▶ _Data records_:
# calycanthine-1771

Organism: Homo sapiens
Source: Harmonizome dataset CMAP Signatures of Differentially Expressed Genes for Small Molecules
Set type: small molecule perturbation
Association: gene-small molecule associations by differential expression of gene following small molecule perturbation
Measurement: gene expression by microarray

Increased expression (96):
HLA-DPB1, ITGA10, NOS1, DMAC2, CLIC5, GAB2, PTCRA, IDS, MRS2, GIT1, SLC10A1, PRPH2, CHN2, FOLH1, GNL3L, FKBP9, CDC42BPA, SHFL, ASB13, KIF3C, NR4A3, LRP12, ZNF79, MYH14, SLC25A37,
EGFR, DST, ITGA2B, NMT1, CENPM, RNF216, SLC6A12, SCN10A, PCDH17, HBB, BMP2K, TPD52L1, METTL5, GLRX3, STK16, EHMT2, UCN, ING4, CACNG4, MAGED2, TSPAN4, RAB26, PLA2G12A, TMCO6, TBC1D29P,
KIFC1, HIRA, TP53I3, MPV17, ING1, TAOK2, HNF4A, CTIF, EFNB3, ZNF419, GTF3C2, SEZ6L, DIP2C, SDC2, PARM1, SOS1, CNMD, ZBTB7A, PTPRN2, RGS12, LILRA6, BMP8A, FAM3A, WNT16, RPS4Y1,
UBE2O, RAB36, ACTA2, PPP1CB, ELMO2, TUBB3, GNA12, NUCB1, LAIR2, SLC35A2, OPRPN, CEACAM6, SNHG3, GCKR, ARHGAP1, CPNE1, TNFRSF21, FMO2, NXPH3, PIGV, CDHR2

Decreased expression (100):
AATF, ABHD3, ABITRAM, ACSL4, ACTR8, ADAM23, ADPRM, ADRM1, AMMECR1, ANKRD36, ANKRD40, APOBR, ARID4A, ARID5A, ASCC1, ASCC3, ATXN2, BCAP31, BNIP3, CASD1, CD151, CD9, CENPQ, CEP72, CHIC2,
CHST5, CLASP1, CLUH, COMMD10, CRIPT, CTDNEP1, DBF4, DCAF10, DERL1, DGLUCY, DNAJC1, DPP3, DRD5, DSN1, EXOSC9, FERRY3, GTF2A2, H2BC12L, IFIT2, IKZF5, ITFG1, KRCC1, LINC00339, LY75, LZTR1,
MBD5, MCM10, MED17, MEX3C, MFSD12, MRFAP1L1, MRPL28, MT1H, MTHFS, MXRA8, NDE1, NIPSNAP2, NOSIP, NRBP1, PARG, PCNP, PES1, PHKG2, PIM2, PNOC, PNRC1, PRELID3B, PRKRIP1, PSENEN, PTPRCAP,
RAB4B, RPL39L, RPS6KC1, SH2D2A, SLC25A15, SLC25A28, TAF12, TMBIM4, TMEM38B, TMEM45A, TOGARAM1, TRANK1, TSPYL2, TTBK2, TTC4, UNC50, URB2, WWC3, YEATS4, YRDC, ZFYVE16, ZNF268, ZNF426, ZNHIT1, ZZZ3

▶ _Exercise details_: The line containing "Set type: small molecule perturbation" and every line after it, through the end of the records above: output exactly those, and nothing else.

▶ _Written response_:
Set type: small molecule perturbation
Association: gene-small molecule associations by differential expression of gene following small molecule perturbation
Measurement: gene expression by microarray

Increased expression (96):
HLA-DPB1, ITGA10, NOS1, DMAC2, CLIC5, GAB2, PTCRA, IDS, MRS2, GIT1, SLC10A1, PRPH2, CHN2, FOLH1, GNL3L, FKBP9, CDC42BPA, SHFL, ASB13, KIF3C, NR4A3, LRP12, ZNF79, MYH14, SLC25A37,
EGFR, DST, ITGA2B, NMT1, CENPM, RNF216, SLC6A12, SCN10A, PCDH17, HBB, BMP2K, TPD52L1, METTL5, GLRX3, STK16, EHMT2, UCN, ING4, CACNG4, MAGED2, TSPAN4, RAB26, PLA2G12A, TMCO6, TBC1D29P,
KIFC1, HIRA, TP53I3, MPV17, ING1, TAOK2, HNF4A, CTIF, EFNB3, ZNF419, GTF3C2, SEZ6L, DIP2C, SDC2, PARM1, SOS1, CNMD, ZBTB7A, PTPRN2, RGS12, LILRA6, BMP8A, FAM3A, WNT16, RPS4Y1,
UBE2O, RAB36, ACTA2, PPP1CB, ELMO2, TUBB3, GNA12, NUCB1, LAIR2, SLC35A2, OPRPN, CEACAM6, SNHG3, GCKR, ARHGAP1, CPNE1, TNFRSF21, FMO2, NXPH3, PIGV, CDHR2

Decreased expression (100):
AATF, ABHD3, ABITRAM, ACSL4, ACTR8, ADAM23, ADPRM, ADRM1, AMMECR1, ANKRD36, ANKRD40, APOBR, ARID4A, ARID5A, ASCC1, ASCC3, ATXN2, BCAP31, BNIP3, CASD1, CD151, CD9, CENPQ, CEP72, CHIC2,
CHST5, CLASP1, CLUH, COMMD10, CRIPT, CTDNEP1, DBF4, DCAF10, DERL1, DGLUCY, DNAJC1, DPP3, DRD5, DSN1, EXOSC9, FERRY3, GTF2A2, H2BC12L, IFIT2, IKZF5, ITFG1, KRCC1, LINC00339, LY75, LZTR1,
MBD5, MCM10, MED17, MEX3C, MFSD12, MRFAP1L1, MRPL28, MT1H, MTHFS, MXRA8, NDE1, NIPSNAP2, NOSIP, NRBP1, PARG, PCNP, PES1, PHKG2, PIM2, PNOC, PNRC1, PRELID3B, PRKRIP1, PSENEN, PTPRCAP,
RAB4B, RPL39L, RPS6KC1, SH2D2A, SLC25A15, SLC25A28, TAF12, TMBIM4, TMEM38B, TMEM45A, TOGARAM1, TRANK1, TSPYL2, TTBK2, TTC4, UNC50, URB2, WWC3, YEATS4, YRDC, ZFYVE16, ZNF268, ZNF426, ZNHIT1, ZZZ3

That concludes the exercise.